Counting task for the entries below: give the number of lines that contain the word "Lysine", with no other text.
*** Opening Provided information ***
# N6-Acetyl-LL-2,6-diaminoheptanedioate
KEGG compound C04390
Also called: N2-Acetyl-LL-2,6-diaminoheptanedioate; N6-Acetyl-LL-2,6-diaminopimelate; N2-Acetyl-LL-2,6-diaminopimelate; N6-Acetyl-L-2,6-diaminoheptanedioate; N6-Acetyl-L-2,6-diaminopimelate; N-Acetyl-LL-2,6-diaminoheptanedioate

Properties:
Formula: C9H16N2O5
Exact mass: 232.1059
Mol weight: 232.23

Reactions:
N6-Acetyl-LL-2,6-diaminoheptanedioate + H2O <=> Acetate + LL-2,6-Diaminoheptanedioate (R02733, EC 3.5.1.47)
N6-Acetyl-LL-2,6-diaminoheptanedioate + 2-Oxoglutarate <=> N-Acetyl-L-2-amino-6-oxopimelate + L-Glutamate (R04467, EC 2.6.1.-)

Pathways:
Lysine biosynthesis (map00300)
Metabolic pathways (map01100)
Biosynthesis of secondary metabolites (map01110)
Biosynthesis of amino acids (map01230)

Modules:
Lysine biosynthesis, acetyl-DAP pathway, aspartate => lysine (M00525)

Cross-references:
PubChem: 7030
ChEBI: 18317 49004
J-GLOBAL: J2.358.308I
*** Closing Provided information ***
## [The answer]
2